Babies Are Full of Bones

The adult human body has 206 bones. That is basic anatomy. But the number of bones in a newborn baby might surprise you - roughly 270 to 300, nearly 100 more than an adult.

The bones do not disappear as a child grows. Instead, multiple small bones fuse together into single larger bones. This fusion process is a fascinating example of the human body's elegant engineering.

The Reason for Extra Bones Is Childbirth

The main reason babies have more bones is that they need to pass through the birth canal. If a baby's skull were a single rigid plate like an adult's, it simply could not fit through.

A baby's skull is divided into several bone plates separated by soft gaps called fontanelles. During birth, these plates overlap and shift, temporarily reshaping the head so it can squeeze through the narrow birth canal. That is why some newborns have a slightly elongated head shape right after delivery - it is a remnant of that deformation. (You can learn more in books about the wonders of the human body.)

The Fusion Timeline

Bone fusion follows different schedules depending on the body part.

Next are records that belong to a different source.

Organism: Thermacetogenium phaeum DSM 12270, genome GCF_000305935.1 (Clostridia); 2 of 5 orthologous groups of one pathway present.

- XapA, Purine nucleoside phosphorylase (COG0005; EC 2.4.2.1): TPH_RS05090 (WP_015050122.1, 270 aa)
  (1) a purine D-ribonucleoside + phosphate = a purine nucleobase + alpha-D-ribose 1-phosphate. (2) a purine 2'-deoxy-D-ribonucleoside + phosphate = a purine nucleobase + 2-deoxy-alpha-D-ribose 1-phosphate
- HptA, Hypoxanthine-guanine phosphoribosyltransferase (COG0634; EC 2.4.2.8): TPH_RS04215 (WP_015049951.1, 187 aa)
  IMP + diphosphate = hypoxanthine + 5-phospho-alpha-D-ribose 1-diphosphate
Not found in this genome: DeoD (COG0813), Apt (COG0503), Hpt1 (COG2236)

Pathway or system: Purine salvage.
Aeromonas_bestiarum_S12_bc12_testmultiplegenomes (TheMEMOLab/SalmonMicrobialGenomeAtlas_SMGA): Starch and sucrose metabolism
Organism: Aeromonas bestiarum
16 reactions and 9 genes.

1. 2-Deoxy-D-glucose 6-phosphate phosphohydrolase (2DOXG6PP), EC 3.1.3.68
   2-Deoxy-D-glucose 6-phosphate + H2O <-> 2-deoxy-D-glucose + H+ + phosphate  (cytosol)
   Genes: Aeromonas_bestiarum_S12_bc12__testmultiplegenomes.RAST.CDS.2294

2. 1,4-beta-D-Glucan glucohydrolase (BGLA), EC 3.2.1.21, 3.2.1.74
   cellobiose + H2O -> 2 D-glucose  (cytosol)
   Genes: Aeromonas_bestiarum_S12_bc12__testmultiplegenomes.RAST.CDS.1633 or Aeromonas_bestiarum_S12_bc12__testmultiplegenomes.RAST.CDS.1634

3. Maltose phosphorylase (MLTP4)
   Maltose + phosphate <-> beta D-Glucose 1-phosphate + D-glucose  (cytosol)
   Genes: Aeromonas_bestiarum_S12_bc12__testmultiplegenomes.RAST.CDS.1972

4. trehalose-6-phosphate hydrolase (TRE6PH), EC 3.2.1.122, 3.2.1.93
   H2O + alpha,alpha-Trehalose 6-phosphate -> D-Glucose 6-phosphate + D-glucose  (cytosol)
   Genes: Aeromonas_bestiarum_S12_bc12__testmultiplegenomes.RAST.CDS.431 or Aeromonas_bestiarum_S12_bc12__testmultiplegenomes.RAST.CDS.1090

5. Amylomaltase (maltotriose) (AMALT1), EC 2.4.1.25
   Maltose + maltotriose -> D-glucose + Maltotetraose  (cytosol)
   Genes: Aeromonas_bestiarum_S12_bc12__testmultiplegenomes.RAST.CDS.618

6. Amylomaltase (maltotetraose) (AMALT2), EC 2.4.1.25
   Maltose + Maltotetraose -> D-glucose + maltopentaose  (cytosol)
   Genes: Aeromonas_bestiarum_S12_bc12__testmultiplegenomes.RAST.CDS.618

7. Amylomaltase (maltopentaose) (AMALT3), EC 2.4.1.25
   Maltose + maltopentaose -> D-glucose + Maltohexaose  (cytosol)
   Genes: Aeromonas_bestiarum_S12_bc12__testmultiplegenomes.RAST.CDS.618

8. Amylomaltase (maltohexaose) (AMALT4), EC 2.4.1.25
   Maltose + Maltohexaose -> D-glucose + maltoheptaose  (cytosol)
   Genes: Aeromonas_bestiarum_S12_bc12__testmultiplegenomes.RAST.CDS.618

9. Maltodextrin glucosidase (maltohexaose) (MLTG4), EC 3.2.1.20
   H2O + Maltohexaose -> D-glucose + maltopentaose  (cytosol)
   Genes: Aeromonas_bestiarum_S12_bc12__testmultiplegenomes.RAST.CDS.59

10. Maltodextrin glucosidase (maltopentaose) (MLTG3), EC 3.2.1.20, 3.2.1.74
   H2O + maltopentaose -> D-glucose + Maltotetraose  (cytosol)
   Genes: Aeromonas_bestiarum_S12_bc12__testmultiplegenomes.RAST.CDS.59

11. Maltodextrin phosphorylase (maltopentaose) (MLTP1), EC 2.4.1.1
   maltopentaose + phosphate <-> D-Glucose 1-phosphate + Maltotetraose  (cytosol)
   Genes: Aeromonas_bestiarum_S12_bc12__testmultiplegenomes.RAST.CDS.1972

12. Maltodextrin phosphorylase (maltohexaose) (MLTP2), EC 2.4.1.1
   Maltohexaose + phosphate <-> D-Glucose 1-phosphate + maltopentaose  (cytosol)
   Genes: Aeromonas_bestiarum_S12_bc12__testmultiplegenomes.RAST.CDS.1972

13. maltodextrin phosphorylase (MLTP5)
   Maltotetraose + phosphate -> D-Glucose 1-phosphate + maltotriose  (cytosol)
   Genes: Aeromonas_bestiarum_S12_bc12__testmultiplegenomes.RAST.CDS.1972

14. Maltodextrin Glucosidase (Maltotriose) (MLTG1), EC 3.2.1.20
   H2O + maltotriose -> D-glucose + Maltose  (cytosol)
   Genes: Aeromonas_bestiarum_S12_bc12__testmultiplegenomes.RAST.CDS.59

15. Alpha-Glucosidase (MALT), EC 3.2.1.20
   H2O + Maltose -> 2 D-glucose  (cytosol)
   Genes: Aeromonas_bestiarum_S12_bc12__testmultiplegenomes.RAST.CDS.59

16. maltose O-acetyltransferase (MALTATr), EC 2.3.1.79
   Acetyl-CoA + Maltose <-> Acetyl-maltose + CoA  (cytosol)
   Genes: Aeromonas_bestiarum_S12_bc12__testmultiplegenomes.RAST.CDS.3871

The skull's fontanelles close at different times - the anterior fontanelle (the soft spot on top of the head) closes around 12 to 18 months, while the posterior fontanelle closes within 2 to 3 months after birth. That soft spot you can feel on a baby's head is the anterior fontanelle still open.

In the spine, each vertebra starts as three separate pieces in infancy. These fuse into a single vertebra between ages 3 and 6.

The last bone to fully fuse is the clavicle (collarbone), which does not complete fusion until around age 25. In other words, the bone fusion process takes a full 25 years from birth to finish. Your skeleton reaches its final form much later than you might think.

Bones Are Living Tissue

Bones may seem hard and unchanging, but they are actually living tissue in constant flux. Bone-building cells (osteoblasts) and bone-breaking cells (osteoclasts) work continuously, and the entire skeleton is completely replaced roughly every 10 years.

This "remodeling" is why fractures heal and why bones strengthen in response to exercise. It is also why astronauts lose bone density in microgravity - without mechanical load, osteoclast activity outpaces osteoblast activity. (Books on bone science are also a helpful reference.)

Takeaway

Babies have about 100 more bones than adults because structures like the skull are divided into multiple plates to allow passage through the birth canal. As a child grows, these plates fuse, eventually settling at 206 bones. This fusion process takes a full 25 years to complete. Bones are not static and unchanging - they are living tissue that is constantly being rebuilt throughout your life. Right now, at this very moment, your bones are quietly remaking themselves.